ユリウスは主のその切ない表情に胸が痛んだ。
「……しかしいくら新国王陛下のご命令だとはいえ、エドワード様がこの国に派遣されるとは思いませんでしたよ」
ユリウスは元々はラーデルスの城務めの騎士だった。離宮を失ったエドワードが王城に滞在するようになって、彼の護衛に任ぜられたのだ。
ノルアードがラーデルスの王位を継ぎ、エドワードは自ら王族としての地位を返上した時点で、ユリウスの護衛としての役目は終わるはずだった。
しかし新たにエドワードに与えられた役目のおかげで、こうして今も共にいるのだ。
「いや……私が陛下に頼んだのだ。トラヴィスに派遣するのなら私にしろとな」
「えっ!?」
醜い王位争いを繰り広げるほどに兄弟仲の悪かった彼らの間で、そのような話し合いがあったこと自体驚きだ。
「そもそもが私の領地に大いに関係してくることだ。
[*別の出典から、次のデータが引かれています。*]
- Propanoyl-CoA <=> 2-Methylacetoacetyl-CoA. Propanoyl-CoA + Acetyl-CoA <=> CoA + 2-Methylacetoacetyl-CoA (R00927, EC 2.3.1.16). Catalysed by acetyl-CoA acyltransferase 2: EX895_005549; acetyl-CoA acyltransferase 1: EX895_003922, EX895_005374, EX895_006138.
- Propanoyl-CoA <=> Enzyme N6-(S-propyldihydrolipoyl)lysine. Propanoyl-CoA + Enzyme N6-(dihydrolipoyl)lysine <=> CoA + Enzyme N6-(S-propyldihydrolipoyl)lysine (R10998, EC 2.3.1.168). Catalysed by 2-oxoisovalerate dehydrogenase E2 component (dihydrolipoyl transacylase): EX895_005858.
- L-Glutamate <=> L-Glutamine. L-Glutamine + H2O <=> L-Glutamate + Ammonia (R00256, EC 6.3.5.5). Catalysed by carbamoyl-phosphate synthase large subunit: EX895_003711; carbamoyl-phosphate synthase small subunit: EX895_004661; carbamoyl-phosphate synthase / aspartate carbamoyltransferase: EX895_006517.
- 2-Oxoglutaramate <=> 2-Oxoglutarate. 2-Oxoglutaramate + H2O <=> 2-Oxoglutarate + Ammonia (R00269, EC 3.5.1.3). Catalysed by omega-amidase: EX895_002576.
- 2-Oxoglutarate <=> L-Glutamate. 2 L-Glutamate + NAD+ <=> L-Glutamine + 2-Oxoglutarate + NADH + H+ (R00093, EC 1.4.1.14). Catalysed by glutamate synthase (NADH): EX895_001280.
- L-Glutamate <=> (S)-1-Pyrroline-5-carboxylate. (S)-1-Pyrroline-5-carboxylate + NAD+ + 2 H2O <=> L-Glutamate + NADH + H+ (R00707, EC 1.2.1.88). Catalysed by 1-pyrroline-5-carboxylate dehydrogenase: EX895_005960.
- 2-Oxoglutarate <=> L-Glutamate. L-Glutamate + NAD+ + H2O <=> 2-Oxoglutarate + Ammonia + NADH + H+ (R00243, EC 1.4.1.2). Catalysed by glutamate dehydrogenase: EX895_003467.
- Glycine + 2-Oxoglutarate <=> Glyoxylate + L-Glutamate. Glycine + H2O + Oxygen <=> Glyoxylate + Ammonia + Hydrogen peroxide (R00366, EC 1.4.3.3). Catalysed by D-amino-acid oxidase: EX895_002684, EX895_006053.
- Glyoxylate <=> Glycolate. Glycolate + NADP+ <=> Glyoxylate + NADPH + H+ (R00465, EC 1.1.1.79). Catalysed by glyoxylate/hydroxypyruvate reductase: EX895_001497, EX895_002580.
- Glyoxylate <=> (4R)-4-Hydroxy-2-oxoglutarate. (4R)-4-Hydroxy-2-oxoglutarate <=> Pyruvate + Glyoxylate (R00471, EC 4.1.3.16). Catalysed by 4-hydroxy-2-oxoglutarate aldolase: EX895_005464.
- (4R)-4-Hydroxy-2-oxoglutarate <=> L-erythro-4-Hydroxyglutamate. L-erythro-4-Hydroxyglutamate + 2-Oxoglutarate <=> (4R)-4-Hydroxy-2-oxoglutarate + L-Glutamate (R05052, EC 2.6.1.1). Catalysed by aspartate aminotransferase, cytoplasmic: EX895_002128; aspartate aminotransferase, mitochondrial: EX895_000818.
- L-erythro-4-Hydroxyglutamate <=> L-1-Pyrroline-3-hydroxy-5-carboxylate. L-1-Pyrroline-3-hydroxy-5-carboxylate + NAD+ + 2 H2O <=> L-erythro-4-Hydroxyglutamate + NADH + H+ (R04444, EC 1.2.1.88). Catalysed by 1-pyrroline-5-carboxylate dehydrogenase: EX895_005960.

ならば余計に私が始めから関わっていなければ、最終的に犠牲を強いられるのは領民達だ」
「……た、確かにそうですが……」
エドワードの領地は三国の国境沿いにある重要な地点だ。先のトラヴィスの侵攻によって、トラヴィス側から直接ラーデルスへと入れる道程があることが判明した。
まだその詳しい道筋はわからないが、早く対処をしなければ今後もその脅威にさらされ続けるだろう。
エドワードの慧眼と領民思いなその信念は、彼を直接知るまでは全く想像もしなかったことだ。王子として社交界で華やかな生活をしていたエドワードは、彼の本当の姿ではなかった。
(この姿を皆が知っていたら、この人が国王になっていてもおかしくはなかった……)
ユリウスは、双子を優しく見守るエドワードを見て、改めてそう思った。
エドワードという人は、自分の懐に入ってきた弱き者達を無下にできない人だ。王族としての華々しい姿は、周囲の求める姿を演じてきただけだった。その証拠に彼の領地の者達で、エドワードの事を悪く言う者は一人もいなかった。皆いい領主だと、口を揃えて言うのだ。
彼があっさりと王族の地位を捨てたのも、本来の姿に戻りたかったからなのだろう。だがこの人の能力はただの平民にしてしまうのは惜しすぎる。
「……ジェデオン様が、エドワード様をこうして引き留めてくださったことに、私は深く感謝いたします。貴方様はラーデルスには欠かせないお方だ」
突然のユリウスの言葉にエドワードは驚いていた。代わりに双子達が嬉しそうに顔を輝かせている。
「エドは兄さまに認められたの?凄いわ!ジェド兄さまは人を見る目があるんだから!」
「それならエド兄さまとティアンナ姉さまの結婚も認めてもらえるね!ボクとミスティも応援しているから!」
ニコニコと嬉しそうな双子に、エドワードは高らかに笑い声をあげると、そうだなと言って再び駱駝を歩かせ始めた。
輝く宝石のようなヴィシュテールの街はすぐそこだ。